Questions: State the linear inequality whose graph is given in the figure. Write the boundary line equation in the form Ax+By=C, with A, B, and C integers, before stating the inequality. Choose the correct inequality below. A. 4x+3y<-12 B. 4x+3y≤-12 C. 4x+3y>-12

Solution Steps

The boundary line passes through the points $(-6, 4)$ and $(0, -4)$. The slope is $m = \frac{-4 - 4}{0 - (-6)} = \frac{-8}{6} = -\frac{4}{3}$. Using the point-slope form with the point $(0, -4)$, the equation is $y - (-4) = -\frac{4}{3}(x - 0)$, which simplifies to $y + 4 = -\frac{4}{3}x$. Multiplying by 3 gives $3y + 12 = -4x$, or $4x + 3y = -12$.

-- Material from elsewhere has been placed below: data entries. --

Inositol phosphate metabolism - Sagittula sp. MA-2
KEGG pathway sagz00562
Organism: Sagittula sp. MA-2 (Prokaryotes > Bacteria > Alphaproteobacteria > Sagittula)
Class: Metabolism > Carbohydrate metabolism

## Reactions
* 1D-myo-Inositol 3-phosphate => myo-Inositol. 1D-myo-Inositol 3-phosphate + H2O <=> myo-Inositol + Orthophosphate (R01187, EC 3.1.3.25). Catalysed by myo-inositol-1(or 4)-monophosphatase: QNI11_01430, QNI11_03960, QNI11_15990.
* Inositol 1-phosphate => myo-Inositol. Inositol 1-phosphate + H2O <=> myo-Inositol + Orthophosphate (R01185, EC 3.1.3.25). Catalysed by myo-inositol-1(or 4)-monophosphatase: QNI11_01430, QNI11_03960, QNI11_15990.
* myo-Inositol <=> 2,4,6/3,5-Pentahydroxycyclohexanone. myo-Inositol + NAD+ <=> 2,4,6/3,5-Pentahydroxycyclohexanone + NADH + H+ (R01183, EC 1.1.1.18). Catalysed by myo-inositol 2-dehydrogenase / D-chiro-inositol 1-dehydrogenase: iolG (QNI11_13915), iolG (QNI11_19520), QNI11_22585.
* 2,4,6/3,5-Pentahydroxycyclohexanone <=> 3D-3,5/4-Trihydroxycyclohexane-1,2-dione. 2,4,6/3,5-Pentahydroxycyclohexanone <=> 3D-3,5/4-Trihydroxycyclohexane-1,2-dione + H2O (R02782, EC 4.2.1.44). Catalysed by inosose dehydratase: iolE (QNI11_03405).
* 3D-3,5/4-Trihydroxycyclohexane-1,2-dione => 5-Deoxy-D-glucuronate. 3D-3,5/4-Trihydroxycyclohexane-1,2-dione + H2O <=> 5-Deoxy-D-glucuronate (R08603, EC 3.7.1.22). Catalysed by 3D-(3,5/4)-trihydroxycyclohexane-1,2-dione acylhydrolase (decyclizing): iolD (QNI11_03410), iolD (QNI11_19515).
* 5-Deoxy-D-glucuronate <=> 2-Deoxy-5-keto-D-gluconic acid (R08503, EC 5.3.1.30). Catalysed by 5-deoxy-glucuronate isomerase: iolB (QNI11_03390).
* 2-Deoxy-5-keto-D-gluconic acid => 2-Deoxy-5-keto-D-gluconic acid 6-phosphate. 2-Deoxy-5-keto-D-gluconic acid + ATP <=> 2-Deoxy-5-keto-D-gluconic acid 6-phosphate + ADP (R05661, EC 2.7.1.92). Catalysed by 5-dehydro-2-deoxygluconokinase: iolC (QNI11_03415).
* 3-Oxopropanoate => Acetyl-CoA. 3-Oxopropanoate + CoA + NAD+ <=> Acetyl-CoA + CO2 + NADH + H+ (R00705, EC 1.2.1.18, 1.2.1.27). Catalysed by malonate-semialdehyde dehydrogenase (acetylating) / methylmalonate-semialdehyde dehydrogenase: QNI11_12920.
* 3-Oxopropanoate => Acetyl-CoA. 3-Oxopropanoate + CoA + NADP+ <=> Acetyl-CoA + CO2 + NADPH + H+ (R00706, EC 1.2.1.18). Catalysed by malonate-semialdehyde dehydrogenase (acetylating) / methylmalonate-semialdehyde dehydrogenase: QNI11_12920.
* Glycerone phosphate => D-Glyceraldehyde 3-phosphate. D-Glyceraldehyde 3-phosphate <=> Glycerone phosphate (R01015, EC 5.3.1.1). Catalysed by triosephosphate isomerase (TIM): tpiA (QNI11_11575).
* myo-Inositol 4-phosphate => myo-Inositol. myo-Inositol 4-phosphate + H2O <=> myo-Inositol + Orthophosphate (R01186, EC 3.1.3.25). Catalysed by myo-inositol-1(or 4)-monophosphatase: QNI11_01430, QNI11_03960, QNI11_15990.
* 1D-chiro-Inositol <=> 1-Keto-D-chiro-inositol. 1D-chiro-Inositol + NAD+ <=> 1-Keto-D-chiro-inositol + NADH + H+ (R09951, EC 1.1.1.369). Catalysed by myo-inositol 2-dehydrogenase / D-chiro-inositol 1-dehydrogenase: iolG, QNI11_22585.
* 1-Keto-D-chiro-inositol <=> 2,4,6/3,5-Pentahydroxycyclohexanone (R09952, EC 5.3.99.11). Catalysed by 2-keto-myo-inositol isomerase: QNI11_05570.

The shaded region is below the line, and the line is solid, so the inequality is either $\le$ or $\ge$. We can test the point $(0, 0)$, which is not in the shaded region. Plugging $(0, 0)$ into the equation gives $4(0) + 3(0) = 0$. Since 0 is greater than $-12$, and the shaded region is below the line and does not contain $(0,0)$, the inequality must be $4x + 3y \le -12$.

Final Answer: The inequality is $4x + 3y \le -12$, which corresponds to option B.